Infants and children with UPJ obstruction may experience a wide range of symptoms, including:
- Lower back or side pain
- Urinary tract infections, especially with fever
- Blood in the urine
- Lump or mass in the abdomen
- Kidney stones
It is also possible to have a UPJ obstruction without symptoms.
How Is UPJ Obstruction Diagnosed?
During a prenatal ultrasound, the technician or physician examines all of your baby’s developing body parts, including the kidneys. If one or both kidneys appear dilated on ultrasound, the physician will suspect UPJ obstruction. In all but the most severe cases, a definite diagnosis will wait until after you deliver and we can examine your child directly.
We may start by sending a urine sample to test for infection, but blood tests are usually not needed. We will also order an ultrasound to determine whether your child’s kidney is dilated. We also need to gauge how effectively the kidney is functioning.
Tools used to diagnose UPJ obstruction include:
- Nuclear renal scan in which dye is injected to measure how well the kidneys work and observe the dye’s process through the urinary tract
- MRI scan, in cases of complex anatomy or where other imaging does not yield enough information
- CT scan, for children whose symptoms could also indicate other conditions like kidney stones
How Is UPJ Obstruction Treated?
UPJ obstructions may resolve on their own during the first 18 months of a child’s life. Once a definite diagnosis is made, we will monitor your child closely during this time even if no immediate treatment is needed. In children whose UPJ obstructions do not self-heal and do not receive appropriate treatment, permanent kidney damage can occur.
If necessary, UPJ obstruction treatment can consist of a type of surgery known as pyeloplasty. Bruce Lindgren, MD, Director of Minimally Invasive Urological Surgery and attending physician in Urology, notes that several different surgical options are available at Lurie Children’s. “Essentially, in pyeloplasty, we precisely identify and remove the area of blockage, then reattach the healthy part of the renal pelvis to the healthy ureter,” he says. “The type of surgical technique we recommend is based on patient size and surgeon preference.”
The traditional preferred approach, especially in the smallest infants, has been open-field surgery and involves a small incision just below the child’s rib cage on the affected side. Another option, sometimes offered to infants as young as two months old, is minimally-invasive pyeloplasty using the the da Vinci® robot-assisted system, which is particularly well-suited for complex intra-abdominal procedures and reconstructive urological surgery.
According to Dr. Lindgren, "We do the same thing laparoscopically with the robot as we do open, we're just able to do it with smaller incisions.

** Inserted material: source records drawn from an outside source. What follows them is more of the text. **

Glyoxylate and dicarboxylate metabolism in Streptococcus pyogenes STAB901
Subsystem of 1440772.3 (emmamglass/PATHGENN), a genome-scale metabolic model of Streptococcus pyogenes STAB901. It holds 3 reactions and 4 genes.
The model file names no subsystems; reactions are grouped by the subsystem or pathway that their identifiers have in BiGG, VMH, KEGG or MetaCyc.

1. Aminomethyltransferase (rxn19763_c), EC 1.4.4.2, 1.8.1.4, 2.1.2.10
   Glycine + Tetrahydrofolate + NAD <-> CO2 + 5-10-Methylenetetrahydrofolate + NADH + NH3  (cytosol)
   Genes: spz:M5005_Spy0931 or spg:SpyM3_0664

2. 2-Keto-4-Hydroxyglutaric Aldolase (rxn18964_c), EC 4.1.3.16, 4.1.3.42
   4-Hydroxy-2-oxoglutarate <-> Glyoxalate + Pyruvate  (cytosol)
   Genes: spy:SPy_0639

3. Phosphoglycolate Phosphatase, Glyoxysomal (rxn35247_c), EC 3.1.3.18
   2-Phosphoglycolate + H2O -> Glycolate + Phosphate  (cytosol)
   Genes: orn:DV701_13055
One subsystem of AGORA 1.03 Parabacteroides sp. D13, a genome-scale metabolic model of Parabacteroides sp. D13: 9 reactions and 8 genes.

1. S-adenosylmethione:2-demthylmenaquinone methyltransferase (menaquinone 8)
   2-Demethylmenaquinone 8 + S-Adenosyl-L-methionine <=> S-Adenosyl-L-homocysteine + H+ + Menaquinone 8  (cytosol)
   Genes: 563193.3.peg.3186 or 563193.3.peg.697

2. 2-heptaprenyl-1,4-naphthoquinone methyltransferase (EC 2.1.1.163)
   S-Adenosyl-L-methionine + Demethylphylloquinone <=> S-Adenosyl-L-homocysteine + H+ + phylloquinone  (cytosol)
   Genes: 563193.3.peg.3186 or 563193.3.peg.3186 or 563193.3.peg.697

3. isochorismate synthase, EC 5.4.4.2
   chorismate <=> Isochorismate  (cytosol)
   Genes: 563193.3.peg.1870 or 563193.3.peg.1870

4. 2-succinyl-5-enolpyruvyl-6-hydroxy-3-cyclohexene-1-carboxylic-acid synthase
   2-Oxoglutarate + H+ + Isochorismate => 2-Succinyl-5-enolpyruvyl-6-hydroxy-3-cyclohexene-1-carboxylate + CO2  (cytosol)
   Genes: 563193.3.peg.1871

5. O-succinylbenzoate-CoA synthase, EC 4.2.1.113
   2-Succinyl-6-hydroxy-2,4-cyclohexadiene-1-carboxylate => H2O + o-Succinylbenzoate  (cytosol)
   Genes: 563193.3.peg.1873

6. o-succinylbenzoate-CoA ligase, EC 6.2.1.26
   ATP + CoA + o-Succinylbenzoate => AMP + Diphosphate + O-Succinylbenzoyl-CoA  (cytosol)
   Genes: 563193.3.peg.1874

7. naphthoate synthase, EC 4.1.3.36
   O-Succinylbenzoyl-CoA => CoA + 1,4-Dihydroxy-2-naphthoate  (cytosol)
   Genes: 563193.3.peg.1872

8. 1,4-dihydroxy-2-naphthoate octaprenyltransferase (EC 2.5.1.74)
   1,4-Dihydroxy-2-naphthoate + Phytyl diphosphate <=> CO2 + Demethylphylloquinone + H+ + Diphosphate  (cytosol)
   Genes: 563193.3.peg.2694

9. 1,4-dihydroxy-2-naphthoate octaprenyltransferase, EC 2.5.1.74
   1,4-Dihydroxy-2-naphthoate + H+ + all-trans-Octaprenyl diphosphate => 2-Demethylmenaquinol 8 + CO2 + Diphosphate  (cytosol)
   Genes: 563193.3.peg.2694

Subsystem: Ubiquinone and other terpenoid-quinone biosynthesis
A KEGG organism pathway
Organism: Shewanella baltica OS678 (Prokaryotes > Bacteria > other Gammaproteobacteria > Shewanella)

[Genes]
Sbal678_2396: ribosomal protein S1 [K02945]
Sbal678_1517: ribosomal protein S2 [K02967]
Sbal678_0211: ribosomal protein S3 [K02982]
Sbal678_0229: ribosomal protein S4 [K02986]
Sbal678_0222: ribosomal protein S5 [K02988]
Sbal678_0759: ribosomal protein S6 [K02990]
Sbal678_0201: ribosomal protein S7 [K02992]
Sbal678_0219: ribosomal protein S8 [K02994]
Sbal678_0751: ribosomal protein S9 [K02996]
Sbal678_0204: ribosomal protein S10 [K02946]
Sbal678_0228: 30S ribosomal protein S11 [K02948]
Sbal678_0200: ribosomal protein S12 [K02950]
Sbal678_0227: 30S ribosomal protein S13 [K02952]
Sbal678_0218: ribosomal protein S14 [K02954]
Sbal678_3429: ribosomal protein S15 [K02956]
Sbal678_1317: ribosomal protein S16 [K02959]
Sbal678_0214: 30S ribosomal protein S17 [K02961]
Sbal678_0761: ribosomal protein S18 [K02963]
Sbal678_0209: ribosomal protein S19 [K02965]
Sbal678_1181: ribosomal protein S20 [K02968]
Sbal678_1254: ribosomal protein S21 [K02970]
Sbal678_0195: ribosomal protein L1 [K02863]
Sbal678_0208: ribosomal protein L2 [K02886]
Sbal678_0205: 50S ribosomal protein L3 [K02906]
Sbal678_0206: ribosomal protein L4/L1e [K02926]
Sbal678_0217: 50S ribosomal protein L5 [K02931]
Sbal678_0220: ribosomal protein L6 [K02933]
Sbal678_0197: ribosomal protein L7/L12 [K02935]
Sbal678_0762: ribosomal protein L9 [K02939]
Sbal678_0196: ribosomal protein L10 [K02864]
Sbal678_0194: ribosomal protein L11 [K02867]
Sbal678_0750: ribosomal protein L13 [K02871]
Sbal678_0215: ribosomal protein L14 [K02874]
Sbal678_0224: ribosomal protein L15 [K02876]
Sbal678_0212: ribosomal protein L16 [K02878]
Sbal678_0231: ribosomal protein L17 [K02879]
Sbal678_0221: ribosomal protein L18 [K02881]
Sbal678_1320: ribosomal protein L19 [K02884]
Sbal678_2329: ribosomal protein L20 [K02887]
Sbal678_1096: ribosomal protein L21 [K02888]
Sbal678_0210: ribosomal protein L22 [K02890]
Sbal678_0207: Ribosomal protein L25/L23 [K02892]
Sbal678_0216: ribosomal protein L24 [K02895]
Sbal678_1973: Ribosomal protein L25-like protein [K02897]
Sbal678_1097: ribosomal protein L27 [K02899]
Sbal678_0397: ribosomal protein L28 [K02902]
Sbal678_0213: ribosomal protein L29 [K02904]
Sbal678_0223: ribosomal protein L30 [K02907]
Sbal678_0505: ribosomal protein L31 [K02909]
Sbal678_1794: ribosomal protein L32 [K02911]
Sbal678_0398: ribosomal protein L33 [K02913]
Sbal678_4554: ribosomal protein L34 [K02914]
Sbal678_2330: ribosomal protein L35 [K02916]
Sbal678_0226: ribosomal protein L36 [K02919]
Sbal678_R0080: 16S ribosomal RNA [K01977]
Sbal678_R0026: 16S ribosomal RNA [K01977]
Sbal678_R0005: 16S ribosomal RNA [K01977]
Sbal678_R0018: 16S ribosomal RNA [K01977]
Sbal678_R0125: 16S ribosomal RNA [K01977]
Sbal678_R0136: 16S ribosomal RNA [K01977]
Sbal678_R0014: 16S ribosomal RNA [K01977]
Sbal678_R0032: 16S ribosomal RNA [K01977]
Sbal678_R0133: 16S ribosomal RNA [K01977]
Sbal678_R0001: 16S ribosomal RNA [K01977]
Sbal678_R0002: 23S ribosomal RNA [K01980]
Sbal678_R0077: 23S ribosomal RNA [K01980]
Sbal678_R0033: 23S ribosomal RNA [K01980]
Sbal678_R0132: 23S ribosomal RNA [K01980]
Sbal678_R0021: 23S ribosomal RNA [K01980]
Sbal678_R0135: 23S ribosomal RNA [K01980]
Sbal678_R0015: 23S ribosomal RNA [K01980]
Sbal678_R0008: 23S ribosomal RNA [K01980]
Sbal678_R0124: 23S ribosomal RNA [K01980]
Sbal678_R0027: 23S ribosomal RNA [K01980]
Sbal678_R0003: 5S ribosomal RNA [K01985]
Sbal678_R0009: 5S ribosomal RNA [K01985]
Sbal678_R0016: 5S ribosomal RNA [K01985]
Sbal678_R0076: 5S ribosomal RNA [K01985]
Sbal678_R0024: 5S ribosomal RNA [K01985]
Sbal678_R0123: 5S ribosomal RNA [K01985]
Sbal678_R0028: 5S ribosomal RNA [K01985]
Sbal678_R0034: 5S ribosomal RNA [K01985]
Sbal678_R0134: 5S ribosomal RNA [K01985]
Sbal678_R0131: 5S ribosomal RNA [K01985]
Sbal678_R0022: 5S ribosomal RNA [K01985]

Name of this pathway: Ribosome - Shewanella baltica OS678
KEGG pathway sbt03010
Class: Genetic Information Processing > Translation
pyruvate fermentation to ethanol I in an organism or community that the file does not name
Subsystem of SRR22360817_bin.7 (ParkinsonLab/Chicken_microbiome), a genome-scale metabolic model of an organism or community that the file does not name. It holds 17 reactions and 3 genes.

1. Ethanol:NAD+ oxidoreductase (rxn00543_c0), EC 1.1.1.1
   NAD + Ethanol <=> H+ + NADH + Acetaldehyde  (cytosol)
   Genes: k141_199222_1696_560

2. Glycerol:NAD+ oxidoreductase (rxn00763_c0), EC 1.1.1.21, 1.1.1.139
   NAD + Glycerol <=> H+ + NADH + D-Glyceraldehyde  (cytosol)
   Genes: k141_10558_1129_149 or k141_199222_1696_560

3. Retinol:NAD+ oxidoreductase (rxn01530_c0), EC 1.1.1.1
   NAD + Retinol <=> H+ + NADH + Retinal  (cytosol)
   Genes: k141_199222_1696_560

4. Propane-1,3-diol:NAD+ 1-oxidoreductase (rxn01710_c0), EC 1.1.1.202
   H+ + NADH + Propanal <=> NAD + Optal  (cytosol)
   Genes: k141_199222_1696_572

5. Phenylethylalcohol:NAD+ oxidoreductase (rxn01902_c0), EC 1.1.1.1
   NAD + 2-phenylethanol <=> H+ + NADH + alpha-Tolualdehyde  (cytosol)
   Genes: k141_199222_1696_560

6. 4-Hydroxyphenylethanol:NAD+ oxidoreductase (rxn02996_c0), EC 1.1.1.1
   NAD + Tyrosol <=> H+ + NADH + 4-Hydroxyphenylacetaldehyde  (cytosol)
   Genes: k141_199222_1696_560

7. rxn03282 (rxn03282_c0), EC 1.1.1.1
   NAD + 5beta-Cholestane-3alpha,7alpha,26-triol <=> H+ + NADH + 3alpha,7alpha-Dihydroxy-5beta-cholestan-26-al  (cytosol)
   Genes: k141_199222_1696_560

8. 3,4-Dihydroxyphenylethyleneglycol:NAD+ oxidoreductase (rxn03333_c0), EC 1.1.1.1
   NAD + 3,4-Dihydroxyphenylethyleneglycol <=> H+ + NADH + 3,4-Dihydroxymandelaldehyde  (cytosol)
   Genes: k141_199222_1696_560

9. 3-Methylbutanol:NAD(P) oxidoreductase (rxn03955_c0), EC 1.1.1.1
   NAD + Isoamyl alcohol <=> H+ + NADH + 3-Methylbutanal  (cytosol)
   Genes: k141_199222_1696_560

10. 1-hydroxymethylnaphthalene:NAD+ oxidoreductase (rxn04726_c0), EC 1.1.1.1
   NAD + 1-Naphthalenemethanol <=> H+ + NADH + 1-Naphthaldehyde  (cytosol)
   Genes: k141_199222_1696_560

11. (2-naphthyl)methanol:NAD+ oxidoreductase (rxn04736_c0), EC 1.1.1.1
   NAD + (2-Naphthyl)methanol <=> H+ + NADH + 2-Naphthaldehyde  (cytosol)
   Genes: k141_199222_1696_560

12. Trichloroethanol:NAD+ oxidoreductase (rxn04908_c0), EC 1.1.1.1
   H+ + NADH + Chloral hydrate => H2O + NAD + Trichloroethanol  (cytosol)
   Genes: k141_199222_1696_560

13. alcophosphamide:NAD+ oxidoreductase (rxn11809_c0), EC 1.1.1.1
   H+ + NADH + Aldophosphamide <=> NAD + Alcophosphamide  (cytosol)
   Genes: k141_199222_1696_560

14. 2-phenyl-1,3-propanediol monocarbamate:NAD+ oxidoreductase (rxn11834_c0), EC 1.1.1.1
   NAD + 2-Phenyl-1,3-propanediol monocarbamate <=> H+ + NADH + 3-Carbamoyl-2-phenylpropionaldehyde  (cytosol)
   Genes: k141_199222_1696_560

15. 4-hydroxy-5-phenyltetrahydro-1,3-oxazin-2-one:NAD+ oxidoreductase (rxn11838_c0), EC 1.1.1.1
   NAD + 4-Hydroxy-5-phenyltetrahydro-1,3-oxazin-2-one <=> H+ + NADH + 5-Phenyl-1,3-oxazinane-2,4-dione  (cytosol)
   Genes: k141_199222_1696_560

16. trans-3-Chloro-2-propene-1-ol:NAD+ oxidoreductase (rxn14054_c0), EC 1.1.1.1
   NAD + trans-3-Chloro-2-propene-1-ol <=> H+ + NADH + 3-Chloroallyl aldehyde  (cytosol)
   Genes: k141_199222_1696_560

17. cis-3-Chloro-2-propene-1-ol:NAD+ oxidoreductase (rxn14089_c0), EC 1.1.1.1
   NAD + cis-3-Chloro-2-propene-1-ol <=> H+ + NADH + cis-3-Chloroallyl aldehyde  (cytosol)
   Genes: k141_199222_1696_560
Cyanothece_SEED_model (itsamit/Synechococcus-PCC11901): Benzoate degradation
Organism: an organism or community that the file does not name
3 reactions and 4 genes.
The model file names no subsystems; reactions are grouped by the subsystem or pathway that their identifiers have in BiGG, VMH, KEGG or MetaCyc.

- NADP + 3-Oxoadipate <=> NADPH + H+ + Maleylacetate in the cytosol_0. 3-oxoadipate:NADP+ oxidoreductase (EC 1.3.1.32), encoded by fig_FEK30_RS13645.
- NAD + 3-Oxoadipate <=> NADH + H+ + Maleylacetate in the cytosol_0. 3-oxoadipate:NAD+ oxidoreductase (EC 1.3.1.32), encoded by fig|6666666.590271.peg.485.
- H2O + 2-Oxocyclohexane-1-carbonyl-CoA <=> 2 H+ + Pimeloyl-CoA in the cytosol_0. rxn03871 (EC 3.1.2.-), encoded by fig|6666666.590271.peg.1544 or fig|6666666.590271.peg.1538.

Genes: fig_FEK30_RS13645, fig|6666666.590271.peg.485, fig|6666666.590271.peg.1544, fig|6666666.590271.peg.1538
AGORA 1.03 Bacteroides xylanisolvens XB1A: Galactose metabolism
Organism: Bacteroides xylanisolvens XB1A
4 reactions and 30 genes.

1. b-galactosidase (LACZ), EC 3.2.1.108, 3.2.1.23
   H2O + Lactose → D-Galactose + D-glucose  (cytosol)
   Genes: 657309.4.peg.1008 or 657309.4.peg.1076 or 657309.4.peg.1420 or 657309.4.peg.1444 or 657309.4.peg.1603 or 657309.4.peg.1766 or 657309.4.peg.1771 or (657309.4.peg.2043 and 657309.4.peg.2044 and 657309.4.peg.2046) or 657309.4.peg.2069 or 657309.4.peg.2158 or 657309.4.peg.2708 or (657309.4.peg.3616 and 657309.4.peg.3617) or 657309.4.peg.3818 or 657309.4.peg.3900 or (657309.4.peg.3903 and 657309.4.peg.3904) or 657309.4.peg.3957 or 657309.4.peg.4643 or 657309.4.peg.586 or 657309.4.peg.689 or 657309.4.peg.764 or 657309.4.peg.777 or 657309.4.peg.805 or 657309.4.peg.909

2. Galactokinase (GALK)
   ATP + D-Galactose → ADP + (2R,3R,4S,5R,6R)-3,4,5-trihydroxy-6-(hydroxymethyl)oxan-2-yl phosphate + H+  (cytosol)
   Genes: 657309.4.peg.362

3. UDPglucose-Hexose-1-Phosphate Uridylyltransferase (UGLT), EC 2.7.7.12
   (2R,3R,4S,5R,6R)-3,4,5-trihydroxy-6-(hydroxymethyl)oxan-2-yl phosphate + UDPglucose ⇌ D-Glucose 1-phosphate + UDP-D-galactose(2-)  (cytosol)

4. UDPglucose 4-Epimerase (UDPG4E), EC 5.1.3.2
   UDPglucose ⇌ UDP-D-galactose(2-)  (cytosol)
   Genes: 657309.4.peg.1837 or 657309.4.peg.2756

Genes: 657309.4.peg.362, 657309.4.peg.1008, 657309.4.peg.1076, 657309.4.peg.1420, 657309.4.peg.1444, 657309.4.peg.1603, 657309.4.peg.1766, 657309.4.peg.1771, 657309.4.peg.2043, 657309.4.peg.2044, 657309.4.peg.2046, 657309.4.peg.2069, 657309.4.peg.2158, 657309.4.peg.2708, 657309.4.peg.3616, 657309.4.peg.3617, 657309.4.peg.3818, 657309.4.peg.3900, 657309.4.peg.3903, 657309.4.peg.3904, 657309.4.peg.3957, 657309.4.peg.4643, 657309.4.peg.586, 657309.4.peg.689, 657309.4.peg.764, 657309.4.peg.777, 657309.4.peg.805, 657309.4.peg.909, 657309.4.peg.1837, 657309.4.peg.2756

This results in less pain, the patients go home sooner and are back to normal activities in a couple of days, and parents are back to work sooner," he says. "The robotic advantage is we can do this very precise manipulation and reconstruction through very tiny incisions."
Regardless of which technique we use, expect your child to stay one or two nights in the hospital. During the stay, they will likely have one or more catheters or stents to drain urine.
Children who have laparoscopic pyeloplasty may not even need pain medication by the time they go home and typically return to normal activities within a week. Children who have open-field surgery may need some pain medication but also are typically back to normal daily activities in about a week.